Almost a year later!
I see that look!!
Yes it’s been a while. Anyway, I have always wanted to share this story, so here it is!
My journey of leading worship or singing.
Hopefully someone will be encouraged or have a good laugh or learn a thing or two.
“My singing career started…” hahaha. OK. Sounds cool when celebrities say that. Moving on…
When I first was part of a singing group was in high school. It was a catholic school and we had, still have the winning choir in equal voices at every year’s competition.
I joined the school in Form two in the second term but didn’t join the team until the following year. I really loved to sing but I didn’t have the confidence to do it before crowd and also, I was not sure I had the voice worth listening to.
I remember when I went for auditions, the choir master played some notes alone the keyboard scales as I sang them, he looks at me and says “join any voice you want” The choir was divided into 4: soprano 1, 2, and alto 1,2. Well I chose soprano 1 because I liked still do love singing high notes. Though a debate went on in my heart about why the guy didn’t just choose for me where to go like he did others.
Anyway, life goes on I enjoy all the trips to different places for the competitions and the late-night rehearsals, I could sing the whole night and never get tired. Here in the choir is where I learnt basics of music. I loved every bit of my life in the choir.
I join university and joined no music team. Why? I felt like all the teams I tried to join were jokers, being a perfectionist then, I wanted people to know songs beforehand which the case wasn’t, I really had little patience for bad singing or slow learning of songs before rehearsal. I was also used to having a “serious” team leader, so I found the leaders of the choirs at campus to be unserious. I decided that I would do my books and have peace learning songs and singing in my room.

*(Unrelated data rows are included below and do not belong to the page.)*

Organism: Eudyptes sclateri. Proteins placed by automatic annotation (unreviewed entries).

Member: molybdopterin molybdotransferase (EC 2.10.1.1); molybdopterin adenylyltransferase (EC 2.7.7.75). Genes: GPHN (FQV14_0005634, A0A8J4JZK5)
  adenylyl-molybdopterin + molybdate = Mo-molybdopterin + AMP + H(+) [RHEA:35047]
  molybdopterin + ATP + H(+) = adenylyl-molybdopterin + diphosphate [RHEA:31331]
Other members. Genes: MOCS2_1 (FQV14_0008129, A0A8J4JZ27)

Pathway: molybdopterin biosynthesis (cofactor biosynthesis) in Eudyptes sclateri.
Molybdopterin biosynthesis in Candidatus Enterovibrio escicola

Class: Cofactor biosynthesis. Proteins placed by automatic annotation (unreviewed entries).

Member: molybdopterin synthase (EC 2.8.1.12). Genes: BTN49_1512 (A0A2A5T476)
  2 [molybdopterin-synthase sulfur-carrier protein]-C-terminal-Gly-aminoethanethioate + cyclic pyranopterin phosphate + H2O = molybdopterin + 2 [molybdopterin-synthase sulfur-carrier protein]-C-terminal Gly-Gly + 2 H(+) [RHEA:26333]
Member: molybdopterin molybdotransferase (EC 2.10.1.1). Genes: BTN49_2522 (A0A2A5T116)
  adenylyl-molybdopterin + molybdate = Mo-molybdopterin + AMP + H(+) [RHEA:35047]
Member: GTP 3',8-cyclase (EC 4.1.99.22). Genes: moaA (BTN49_1516, A0A2A5T4B3)
  GTP + AH2 + S-adenosyl-L-methionine = (8S)-3',8-cyclo-7,8-dihydroguanosine 5'-triphosphate + 5'-deoxyadenosine + L-methionine + A + H(+) [RHEA:49576]
Member: cyclic pyranopterin monophosphate synthase (EC 4.6.1.17). Genes: BTN49_1514 (A0A2A5T475)
  (8S)-3',8-cyclo-7,8-dihydroguanosine 5'-triphosphate = cyclic pyranopterin phosphate + diphosphate [RHEA:49580]
Other members. Genes: BTN49_1515 (A0A2A5T461)
Molybdopterin biosynthesis in Tritonibacter horizontis

Class: Cofactor biosynthesis. Proteins placed by automatic annotation (unreviewed entries).

Member: molybdopterin synthase (EC 2.8.1.12). Genes: moaE (TRIHO_34730, A0A132BTE6)
  2 [molybdopterin-synthase sulfur-carrier protein]-C-terminal-Gly-aminoethanethioate + cyclic pyranopterin phosphate + H2O = molybdopterin + 2 [molybdopterin-synthase sulfur-carrier protein]-C-terminal Gly-Gly + 2 H(+) [RHEA:26333]
Member: molybdopterin molybdotransferase (EC 2.10.1.1). Genes: moeA_2 (TRIHO_42580, A0A132BSA0), moeA_1 (TRIHO_20690, A0A132BXC5)
  adenylyl-molybdopterin + molybdate = Mo-molybdopterin + AMP + H(+) [RHEA:35047]
Member: GTP 3',8-cyclase (EC 4.1.99.22). Genes: moaA (TRIHO_13040, A0A132C0E3)
  GTP + AH2 + S-adenosyl-L-methionine = (8S)-3',8-cyclo-7,8-dihydroguanosine 5'-triphosphate + 5'-deoxyadenosine + L-methionine + A + H(+) [RHEA:49576]
Member: cyclic pyranopterin monophosphate synthase (EC 4.6.1.17). Genes: moaC (TRIHO_42590, A0A132BR82)
  (8S)-3',8-cyclo-7,8-dihydroguanosine 5'-triphosphate = cyclic pyranopterin phosphate + diphosphate [RHEA:49580]
Other members. Genes: moaB (TRIHO_34570, A0A132BTE9), TRIHO_28710 (A0A132BV50)
Molybdopterin biosynthesis in Amblyomma cajennense

Class: Cofactor biosynthesis. Proteins placed by automatic annotation (unreviewed entries).

Member: molybdopterin synthase (EC 2.8.1.12). Genes: A0A023FFF4
  2 [molybdopterin-synthase sulfur-carrier protein]-C-terminal-Gly-aminoethanethioate + cyclic pyranopterin phosphate + H2O = molybdopterin + 2 [molybdopterin-synthase sulfur-carrier protein]-C-terminal Gly-Gly + 2 H(+) [RHEA:26333]
Member: molybdopterin molybdotransferase (EC 2.10.1.1); molybdopterin adenylyltransferase (EC 2.7.7.75). Genes: A0A023FPC9
  adenylyl-molybdopterin + molybdate = Mo-molybdopterin + AMP + H(+) [RHEA:35047]
  molybdopterin + ATP + H(+) = adenylyl-molybdopterin + diphosphate [RHEA:31331]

While at campus I joined worship harvest ministries. If you have encountered this place, you know being a pew warmer is not your option for a long time. Before long worship harvest Entebbe was planted, meaning I could not go to the Kati Kati location during holidays anymore since home was in Entebbe, that’s how I join the worship team at Entebbe. Please note, there is a fat difference between a catholic choir and a contemporary team where when you are the worship leader you have the loudest microphone.
Some people love those loud microphones from when they are you, I HATED it. It freaked me out hearing my voice not just through the monitor but louder than any other person’s voice. I was so self-conscious that it paralyzed my whole being. I was used to “sing loud enough but soft enough to hear your neighbor”. This was all new and frightening. I still loved sing but dreaded the microphone. I was fully convinced that I wanted to be a backup forever, don’t push me to lead.
My leaders on the other hand, had seen something that they were not going to have chills for even if I cried. The put me on the rota to lead worship for months. For many weeks the congregation didn’t know who led worship because I refused in fear to take charge and lead during the sessions! How selfish!! Anyway, since my leaders had their decision made and I couldn’t leave the team, I allowed to fail until I learn.
Every Sunday I led worship, I didn’t listen to the word because I was busy beating myself up on what I missed to do, how I didn’t sing as well as I want to, wondering whether I obeyed God in the session, were people ministered to, did they meet God. And soon God started to address all my issues, one by one. Training me to trust Him, to love my voice, challenging me to grow it, to learn music, to prepare the best way I can beforehand, to learn His voice, how does he communicate to me. Soon I started to grow as a worship leader and started loving it.
I started to see what God was doing in me. I started to learn to let go of me and embrace God working in me. I am still on this road of discovering this ministry through music. What does it mean “to minister unto God”, What does it mean “to be at the forefront ushering people into the presence of an awesome God”, what does “worshipping God with all I am” mean to me?
Last year I moved to Kenya to pursue my masters and this year I joined the worship team at Trinity chapel Kilifi. I am learning among all things “surrender and humility”. I am learning what it looks like to take my best and give it to God and then receive whatever He does with what I have given Him.
I am hungry to see the kind of worship where we behold God in His full splendor, where it’s not about the worshiper but the worshipped. Where hearts are mended, miracles happen, where as we worship blind eyes are opened, disease flee, lame limbs walk, and His kingdom comes. I look forward to the time where we worship God in spirit and in truth. The kind that brings walks down. Hahaha. For real. I believe if we can fully give ourselves to God, we will see HIM.
That’s my story. Still being written. Still learning stuff. Not where I dream to be but not where I used to be. If you are a worship leader, embrace the journey, embrace God and take a walk with Him. Also answer these questions for yourself.
1. What does it mean “to minister unto God”?
2. What does it mean “to be at the forefront ushering people into the presence of an awesome God”?
3. What does “worshipping God with all I am” mean to me?
4. Am I giving God the best of me right now?